- _Entries supplied_
Paper: PMC10183161
Gene lists read by software from the paper's tables and supplementary files (Rummagene). Names were converted to human gene symbols, whatever the organism studied; row order is not kept.

Column: peerj-11-15258-s004.docx-0-Protein_Symbol
Caption: TAA and TAD groups (Figs. 2C–2F). The details of these DEPs are presented in **Tables S3**  Upregulated differentially expressed proteins in TAA and TAD patients compared with healthy controls  Click here for additional data file
Genes (87): THBS2, LDHA, FN1, SLC16A3, DPYD, HSBP1, COL16A1, MAPRE2, EVL, NUDT5, CD59, PYGL, S100A13, CAMKK2, PML, DPP7, NDUFC2, PGM3, CRISPLD1, BST1, TAGLN2, SNCG, AHNAK2, HPX, MGLL, PPP1R14B, CLEC3B, SMCHD1, PLAC9, FLNB, ANXA3, LAMTOR2, ARHGDIB, SFRP4, FSCN1, COPZ2, HBD, GC, TGFB1, C1QTNF5, PGD, TPM4, GNG5, TPD52L1, FNDC3B, CTSD, SH3KBP1, EBNA1BP2, TSTD1, COL6A3, CRIP2, STAT2, SERPINA5, TPM3, FMNL3, CA1, LHFPL2, ALDH1A2, CD55, IKBIP, CDKN2C, CP, UCHL1, ZNRD2, UGDH, ITGA1, A1BG, S100A10, SERPINF1, OXR1, RPL35, SERPIND1, WWTR1, TIMM9, THY1, HLA-DRA, CORO1A, SEPTIN4, AIF1, RGS10, TPI1, HBB, MARCKS, CRIP1, EPDR1, UACA, PLS3

Column: peerj-11-15258-s005.docx-0-Protein_Symbol
Caption: groups (Figs. 2C–2F). The details of these DEPs are presented in Tables S3 and **S4**  Downregulated differentially expressed proteins in TAA and TAD patients compared with healthy controls  Click here for additional data file
Genes (103): PRAF2, PTPRS, LPIN1, CRYAB, XPO4, SMOC2, MTM1, FIBIN, RERG, SOD3, ALDH2, ZMPSTE24, UBE2O, DCP1A, EPPK1, ACAT1, HTRA3, DLAT, RBPMS, SORBS1, PTP4A2, PHKA1, TAF15, NHSL2, MFAP4, ARHGAP10, JPH2, CD151, DYSF, SCFD2, RHOB, NES, RRAS2, ADIG, LDB3, ARAF, RAB27A, RHOT1, LURAP1, CAPZB, MFF, IGSF8, SLMAP, NPR1, ACADSB, CYB5B, ITGA9, THOP1, PGM5, SDR39U1, FILIP1L, VCAN, OXCT1, NTN1, KPNA4, BCAM, MINDY3, ANO1, MPC2, PARVA, LAMB2, ALDH4A1, FERMT2, RHBDF1, ENTPD1, MGST2, SPARCL1, IGFBP5, NXN, ESAM, THOC6, LAMA2, RAP1A, TOMM40, CNTN4, SMTN, LAMC1, HDAC1, ALG11, GSN, IGF1R, SYNPO2, PROM1, GCHFR, FLNC, NID1, DNAJC11, AXL, GULP1, DMD, KGD4, ADARB1, LAMA5, PON2, SBSPON, XPC, CMPK2, COMT, UBE2D4, TMEM120A, HAPLN3, TRIM47, PGRMC1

- _What you need to do_
Each record must be transcribed word for word.

- _Output of the task_
Paper: PMC10183161
Gene lists read by software from the paper's tables and supplementary files (Rummagene). Names were converted to human gene symbols, whatever the organism studied; row order is not kept.

Column: peerj-11-15258-s004.docx-0-Protein_Symbol
Caption: TAA and TAD groups (Figs. 2C–2F). The details of these DEPs are presented in **Tables S3**  Upregulated differentially expressed proteins in TAA and TAD patients compared with healthy controls  Click here for additional data file
Genes (87): THBS2, LDHA, FN1, SLC16A3, DPYD, HSBP1, COL16A1, MAPRE2, EVL, NUDT5, CD59, PYGL, S100A13, CAMKK2, PML, DPP7, NDUFC2, PGM3, CRISPLD1, BST1, TAGLN2, SNCG, AHNAK2, HPX, MGLL, PPP1R14B, CLEC3B, SMCHD1, PLAC9, FLNB, ANXA3, LAMTOR2, ARHGDIB, SFRP4, FSCN1, COPZ2, HBD, GC, TGFB1, C1QTNF5, PGD, TPM4, GNG5, TPD52L1, FNDC3B, CTSD, SH3KBP1, EBNA1BP2, TSTD1, COL6A3, CRIP2, STAT2, SERPINA5, TPM3, FMNL3, CA1, LHFPL2, ALDH1A2, CD55, IKBIP, CDKN2C, CP, UCHL1, ZNRD2, UGDH, ITGA1, A1BG, S100A10, SERPINF1, OXR1, RPL35, SERPIND1, WWTR1, TIMM9, THY1, HLA-DRA, CORO1A, SEPTIN4, AIF1, RGS10, TPI1, HBB, MARCKS, CRIP1, EPDR1, UACA, PLS3

Column: peerj-11-15258-s005.docx-0-Protein_Symbol
Caption: groups (Figs. 2C–2F). The details of these DEPs are presented in Tables S3 and **S4**  Downregulated differentially expressed proteins in TAA and TAD patients compared with healthy controls  Click here for additional data file
Genes (103): PRAF2, PTPRS, LPIN1, CRYAB, XPO4, SMOC2, MTM1, FIBIN, RERG, SOD3, ALDH2, ZMPSTE24, UBE2O, DCP1A, EPPK1, ACAT1, HTRA3, DLAT, RBPMS, SORBS1, PTP4A2, PHKA1, TAF15, NHSL2, MFAP4, ARHGAP10, JPH2, CD151, DYSF, SCFD2, RHOB, NES, RRAS2, ADIG, LDB3, ARAF, RAB27A, RHOT1, LURAP1, CAPZB, MFF, IGSF8, SLMAP, NPR1, ACADSB, CYB5B, ITGA9, THOP1, PGM5, SDR39U1, FILIP1L, VCAN, OXCT1, NTN1, KPNA4, BCAM, MINDY3, ANO1, MPC2, PARVA, LAMB2, ALDH4A1, FERMT2, RHBDF1, ENTPD1, MGST2, SPARCL1, IGFBP5, NXN, ESAM, THOC6, LAMA2, RAP1A, TOMM40, CNTN4, SMTN, LAMC1, HDAC1, ALG11, GSN, IGF1R, SYNPO2, PROM1, GCHFR, FLNC, NID1, DNAJC11, AXL, GULP1, DMD, KGD4, ADARB1, LAMA5, PON2, SBSPON, XPC, CMPK2, COMT, UBE2D4, TMEM120A, HAPLN3, TRIM47, PGRMC1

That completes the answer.